As far as I'm concerned, the marriage debate is no longer about morals, or children; it's about making sure that you're not the one getting screwed over and left with nothing should your 'devoted' partner decide they're better off elsewhere. Been there, worn that t-shirt; never again...
Melissaria, Essex, UK
I agree that marriage isn't important now because there was a time when women had to be married off as they were considered to be a burden. But today's women are capable of doing the same job as men and most women now a days earn more than men. So economically marriage is not the most vital factor. As far as relationship is concerned, you can have a great relationship with someone even outside marriage.
Aishi, Leeds, UK
Very sensible article and great to see someone saying thoughtful and considered things about what marriage is and is not. Clearly, it is not a "magic spell" that suddenly creates happy united families. What counts is the substance of the relationship, whatever form that may take.
Daniel, London, UK
I think that this article and society in general has missed the point. The values that cause people to get married are the same as those that make a difference in society. As pointed out it may not be the getting married that makes a proven difference but the attitudes and actions of the people that do really do. Surely this should be something we strive to promote. Its not about encouraging Marriage itâs about encourage attitudes, values and a social model that everyone knows works. Whether you like it or not Marriage is the antitheses of the self centeredness that is destroying every part of our world.
John , Trondheim, Norway
"Marriage is not only about the legal consequence. It is the binding factor for any relationship"

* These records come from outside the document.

One subsystem of Lactobacillus crispatus strain UMNLC4 (Tjmoutinho/Lactobacillus), a genome-scale metabolic model of Lactobacillus crispatus: 9 reactions and 8 genes.
The model file names no subsystems; reactions are grouped by the subsystem or pathway that their identifiers have in BiGG, VMH, KEGG or MetaCyc.

1. Succinate-semialdehyde:NADP+ oxidoreductase, EC 1.2.1.16, 1.2.1.79
   H2O + NADP + 4-Oxobutanoate => NADPH + Succinate + 2 H+  (cytosol)
   Genes: 47770__SBML_DOTESBML_DOT__peg_._1276

2. N-Acetyl-L-aspartate amidohydrolase, EC 3.5.1.15
   H2O + N-Acetyl-L-aspartate <=> Acetate + L-Aspartate  (cytosol)
   Genes: 47770__SBML_DOTESBML_DOT__peg_._433

3. L-aspartate:L-glutamine amido-ligase (AMP-forming), EC 6.3.5.4
   H2O + ATP + L-Aspartate + L-Glutamine => PPi + AMP + L-Glutamate + 2 H+ + L-Asparagine  (cytosol)
   Genes: 47770__SBML_DOTESBML_DOT__peg_._1922

4. L-Glutamate:ammonia ligase (ADP-forming), EC 6.3.1.2
   ATP + NH3 + L-Glutamate => ADP + Phosphate + L-Glutamine + H+  (cytosol)
   Genes: 47770__SBML_DOTESBML_DOT__peg_._1840

5. L-Glutamine amidohydrolase, EC 3.5.1.2, 3.5.1.38, 6.3.5.4
   H2O + L-Glutamine => NH3 + L-Glutamate  (cytosol)
   Genes: 47770__SBML_DOTESBML_DOT__peg_._2015

6. L-Aspartate:2-oxoglutarate aminotransferase, EC 2.6.1.1
   2-Oxoglutarate + L-Aspartate <=> L-Glutamate + Oxaloacetate  (cytosol)
   Genes: 47770__SBML_DOTESBML_DOT__peg_._1639

7. L-Aspartate:ammonia ligase (AMP-forming), EC 6.3.1.1, 6.3.5.4
   ATP + NH3 + L-Aspartate => PPi + AMP + 2 H+ + L-Asparagine  (cytosol)
   Genes: 47770__SBML_DOTESBML_DOT__peg_._414

8. Succinate-semialdehyde:NAD+ oxidoreductase, EC 1.2.1.16, 1.2.1.24
   H2O + NAD + 4-Oxobutanoate => NADH + Succinate + 2 H+  (cytosol)
   Genes: 47770__SBML_DOTESBML_DOT__peg_._1276

9. Carbon-dioxide:ammonia ligase (ADP-forming,carbamate-phosphorylating), EC 6.3.4.16, 6.3.4.16-
   H2O + 2 ATP + CO2 + NH3 <=> 2 ADP + Phosphate + 3 H+ + Carbamoylphosphate  (cytosol)
   Genes: 47770__SBML_DOTESBML_DOT__peg_._135

Genes: 47770__SBML_DOTESBML_DOT__peg_._1276, 47770__SBML_DOTESBML_DOT__peg_._1922, 47770__SBML_DOTESBML_DOT__peg_._433, 47770__SBML_DOTESBML_DOT__peg_._414, 47770__SBML_DOTESBML_DOT__peg_._1840, 47770__SBML_DOTESBML_DOT__peg_._135, 47770__SBML_DOTESBML_DOT__peg_._2015, 47770__SBML_DOTESBML_DOT__peg_._1639

Subsystem: Alanine, aspartate and glutamate metabolism
Ketogluconate Metabolism (SMP0463237)

Organism: Bacteroides ovatus ATCC 8483
Category: Metabolite Pathway / Metabolic
Propagated by homology from SMP0002017

Summary
The ketogluconate metabolism starts with the degradation of 2,5-didehydro-D-gluconate either through a NADPH dependent 2,5-diketo-D-gluconate reductase resulting in the release of a NADP and 5-dehydro-D-gluconate or through a NADPH dependent 2,5-diketo-D-gluconate reductase protein complex resulting in the release of a NADP and a 2-keto-L-gulonate. The 2-keto-L-gulonate interacts with a NADPH 2-keto-L-gulonate reductase resulting in a NADP and a L-idonate. The L-idonate interacts with a NADP L-idonate 5-dehydrogenase resulting in the release of hydrogen ion, a NADPH and a 5-dehydro-D-gluconate. The 5-dehydro-D-gluconate interacts with a NADPH driven 5-keto-D-gluconate 5-reductase resulting in the release of a NADP and a D-gluconate. The other way to produce D-gluconate is by having 2,5-Didehydro-D-gluconate interacting with a NADPH and hydrogen ion resulting in the release of a NADP and a 2-keto-D-gluconate which then interact with NADPH a 2-keto-D-gluconate reductase resulting in a NADP and a D-gluconate The D-gluconate is phosphorylated by an ATP driven D-gluconate kinase resulting in a ADP, a hydrogen ion and a D-gluconate 6-phosphate. This compound can either join the Entner-Doudoroff pathway or be metabolized by a NADP dependent 6-phosphogluconate dehydrogenase resulting in a NADPH, a carbon dioxide and a D-ribulose 5-phosphate. The Entner-doudoroff pathway is dehydrated by a phosphogluconate dehydratase resulting in a water molecule and a 2-dehydro-3-deoxy-D-gluconate 6-phosphate. This compound then interacts with a 2-keto-3-deoxygluconate 6-phosphate aldolase resulting in a D-glyceraldehyde 3-phosphate and a pyruvic acid. The d-glyceraldehyde 3-phosphate is incorporated into a glycolysis while the pyruvic acid is decarboxylated into acetyl CoA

And I put it to you that if you need a binding factor, your relationship isn't great to start with.
star, Lancaster,
So sad!
An interested American, New York, USA
Marriage is not only about the legal consequence. It is the binding factor for any relationship, else it would be as easy as chewing a gum, when the taste of the gum goes away its next place is the bin.
Experts base their findings with what they want to find and prove, they could very well do another study to find marriage still a success across the world.
Marriage gives a security for the family and also paves way for a healthy society.
Rozario Fernando, Chennai, India
As there is always a chance that a marriage will end in divorce, it is madness in the UK to even think of it. The horror of having to go through the legal industry's divorce procedure is something to be avoided at all costs. That is unless you like putting yourself in the hands of venal solicitors and judges whose only concern is to process you for their benefit, those attempting to obtain the divorce are bottom of the heap as far as their priorities go.